In the GAM interface, go to the "Pricing” section under the "Inventory" tab. Here, you can create rules that include floor pricing.
Click on “New protection” and select “Pricing rules” for display and video inventory.
Specify which ad units, placements, or inventory types the rule applies to. You can target specific inventory or apply the rule across your entire network.
Enter the minimum CPM rate you’re willing to accept for your inventory in the “Floor price” field. This is a critical step; consider market demand, historical data, and the value of your inventory. You can choose Target CPM or Hard Floors based on your revenue goals.
You can set different floor prices based on geographic location and device type, allowing for more refined control over your inventory pricing.
Once you’ve configured your settings, review them for accuracy, then save the protection. It will now be applied to the targeted inventory.
Points to remember:
UPR doesn’t apply to the programmatic direct deals.
Unlike the transparent Prebid flooring module, Google never discloses the algorithm module used to select the winning bid based on the rules you selected.
You can set max. 200 UPRs. So, plan wisely.
Price Floor in Amazon TAM and UAM
While we are here, and I know that Prebid and GAM are not enough for you, so let’s explore how things work for another whale of the ocean - Amazon TAM and UAM.
Just like GAM’s UPR, Amazon TAM and UAM have their own floor price setup. However, they do not have a direct interface for publishers to set the floors manually. You can, however, discuss your pricing strategy with your Amazon account manager and adjust it further based on performance.
5 Best Strategies to Optimize Price Floors
Dynamic floor pricing - It’s the call of the time, and you must embrace it. The advanced algorithms here help you bring balance to the programmatic landscape and reclaim your lost control over pricing. Implementing tools like Mile's Dynamic Flooring allows publishers to respond instantaneously to market fluctuations, maximizing revenue opportunities without manual intervention.
Integrating contextual and behavioral data - Enhance your floor pricing strategy by integrating contextual and behavioral data into your pricing model. Understanding the context in which ads are served (such as the content they're placed next to) and the behavior of users interacting with your site (like engagement patterns) can provide valuable insights into what inventory is more valuable. Adjusting floor prices based on these insights can lead to higher CPMs for premium contexts and engaged audiences.
Tiered pricing model - A tiered pricing model sets different floor prices for various segments of inventory based on their value. For example, you can segment and set higher floor prices for premium content or highly engaged audiences and lower floors for less desirable inventory. By segmenting inventory in this way, you can keep your pricing close to the market value. This will further enhance your revenue from high-value inventory while still monetizing lower-value spots effectively.
A/B testing - A/B testing for floor prices involves experimenting with different floor pricing strategies for similar inventory segments to determine which approach generates the highest revenue. This way, you can empirically test the impact of various floor prices on revenue and fill rates and refine your pricing strategy based on actual performance data.

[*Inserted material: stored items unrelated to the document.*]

1716. MAR07556
   chondroitin sulfate E (GalNAc4,6diS-GlcA) proteoglycan [extracellular] -> chondroitin sulfate E (GalNAc4,6diS-GlcA) proteoglycan [lysosome]

1717. MAR07579
   PA6 [Golgi apparatus] -> PA6 [extracellular] Closed in the default model.

1718. MAR07581
   PA6 [extracellular] -> PA6 [lysosome]

1719. MAR07583
   n2m2nmasn [Golgi apparatus] <-> n2m2nmasn [extracellular]

1720. MAR07584
   n2m2nmasn [extracellular] -> n2m2nmasn [lysosome]

1721. MAR07608
   2-acetyl-1-alkyl-sn-glycero-3-phosphocholine [cytosol] <-> 2-acetyl-1-alkyl-sn-glycero-3-phosphocholine [extracellular]

1722. MAR07609
   1-organyl-2-lyso-sn-glycero-3-phosphocholine [cytosol] -> 1-organyl-2-lyso-sn-glycero-3-phosphocholine [extracellular] Closed in the default model.

1723. MAR07634
   3 5-hydroxy-L-tryptophan [cytosol] + 2 ATP [cytosol] + 2 H2O [cytosol] -> 3 5-hydroxy-L-tryptophan [extracellular] + 2 ADP [cytosol] + 2 H+ [cytosol] + 2 Pi [cytosol]
   Genes: SLC18A1 or SLC18A2

1724. MAR07635
   3 adrenaline [cytosol] + 2 ATP [cytosol] + 2 H2O [cytosol] -> 2 ADP [cytosol] + 3 adrenaline [extracellular] + 2 H+ [cytosol] + 2 Pi [cytosol]
   Genes: SLC18A1 or SLC18A2

1725. MAR07679
   1-methylnicotinamide [cytosol] + ATP [cytosol] + H2O [cytosol] -> 1-methylnicotinamide [extracellular] + ADP [cytosol] + H+ [cytosol] + Pi [cytosol] Closed in the default model.

1726. MAR09618
   1-methylnicotinamide [cytosol] <-> 1-methylnicotinamide [extracellular]
   Genes: SLC22A2 or SLC22A1

1727. MAR07680
   cys-gly [extracellular] + 2 H+ [extracellular] -> cys-gly [cytosol] + 2 H+ [cytosol]
   Genes: SLC15A1 or SLC15A2 Closed in the default model.

1728. MAR07690
   PNP [cytosol] -> PNP [extracellular] Closed in the default model.

1729. MAR07691
   ATP [cytosol] + cAMP [cytosol] + H2O [cytosol] -> ADP [cytosol] + cAMP [extracellular] + H+ [cytosol] + Pi [cytosol]
   Genes: ABCC5 or ABCC11 or ABCC4

1730. MAR07692
   ATP [cytosol] + cGMP [cytosol] + H2O [cytosol] -> ADP [cytosol] + cGMP [extracellular] + H+ [cytosol] + Pi [cytosol]
   Genes: ABCC5 or ABCC11 or ABCC4

1731. MAR07735
   heme [cytosol] -> heme [extracellular]
   Genes: SLC46A1
   Evidence: PMID 17129779 Closed in the default model.

1732. MAR07774
   NAD+ [cytosol] -> NAD+ [extracellular]

1733. MAR07781
   ADP [cytosol] -> ADP [extracellular] Closed in the default model.

1734. MAR07787
   CTP [cytosol] -> CTP [extracellular]

1735. MAR07798
   CO [cytosol] <-> CO [extracellular]

1736. MAR07896
   ethanolamine [cytosol] <-> ethanolamine [extracellular]

1737. MAR07898
   ITP [cytosol] <-> ITP [extracellular]

1738. MAR07900
   dITP [cytosol] <-> dITP [extracellular]

1739. MAR07903
   malonate [cytosol] -> malonate [extracellular] Closed in the default model.

1740. MAR07904
   Na+ [extracellular] + selenate [extracellular] -> Na+ [cytosol] + selenate [cytosol]
   Genes: SLC13A1

1741. MAR07905
   ADP-ribose [cytosol] -> ADP-ribose [extracellular]
   Genes: CD38 Closed in the default model.

1742. MAR07906
   dihydroneopterin [cytosol] -> dihydroneopterin [extracellular] Closed in the default model.

1743. MAR07961
   6beta-hydroxytestosterone [cytosol] -> 6beta-hydroxytestosterone [extracellular] Closed in the default model.

1744. MAR07964
   ATP [cytosol] + estrone-glucuronide [cytosol] + H2O [cytosol] -> ADP [cytosol] + estrone-glucuronide [extracellular] + H+ [cytosol] + Pi [cytosol]
   Genes: ABCC3

1745. MAR07967
   androsterone-glucuronide [cytosol] + ATP [cytosol] + H2O [cytosol] -> ADP [cytosol] + androsterone-glucuronide [extracellular] + H+ [cytosol] + Pi [cytosol]
   Genes: ABCC1

1746. MAR07975
   5alpha-dihydrotestosterone-sulfate [cytosol] -> 5alpha-dihydrotestosterone-sulfate [extracellular] Closed in the default model.

1747. MAR07979
   testosterone sulfate [cytosol] -> testosterone sulfate [extracellular] Closed in the default model.

1748. MAR07982
   ATP [cytosol] + etiocholan-3alpha-ol-17-one 3-glucuronide [cytosol] + H2O [cytosol] -> ADP [cytosol] + etiocholan-3alpha-ol-17-one 3-glucuronide [extracellular] + H+ [cytosol] + Pi [cytosol]
   Genes: ABCC1

Subsystem: Transport reactions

Competitor benchmarking - Use competitor benchmarking to inform your floor pricing strategy. This will help you understand your position in the market and help you adjust your pricing strategy accordingly. By comparing with peers, you can identify pricing trends and opportunities to set your own competitive floors, attract advertisers, and enhance revenue without undercutting the market.
The Path Forward
Floor pricing isn’t just a set-it-and-forget-it part of your ad strategy; it’s a critical lever that, when pulled correctly, can open up a stream of revenue that you might not have realized was possible.
For too long, the industry has leaned heavily on static and manual flooring methods, and while they've had their place, it's time for a shift. To reclaim your control, you will need to remain agile and join hands with innovative solutions. The path forward is where you make efficient use of data, technology, and strategic insights, leading you toward efficiency, transparency, and profitability.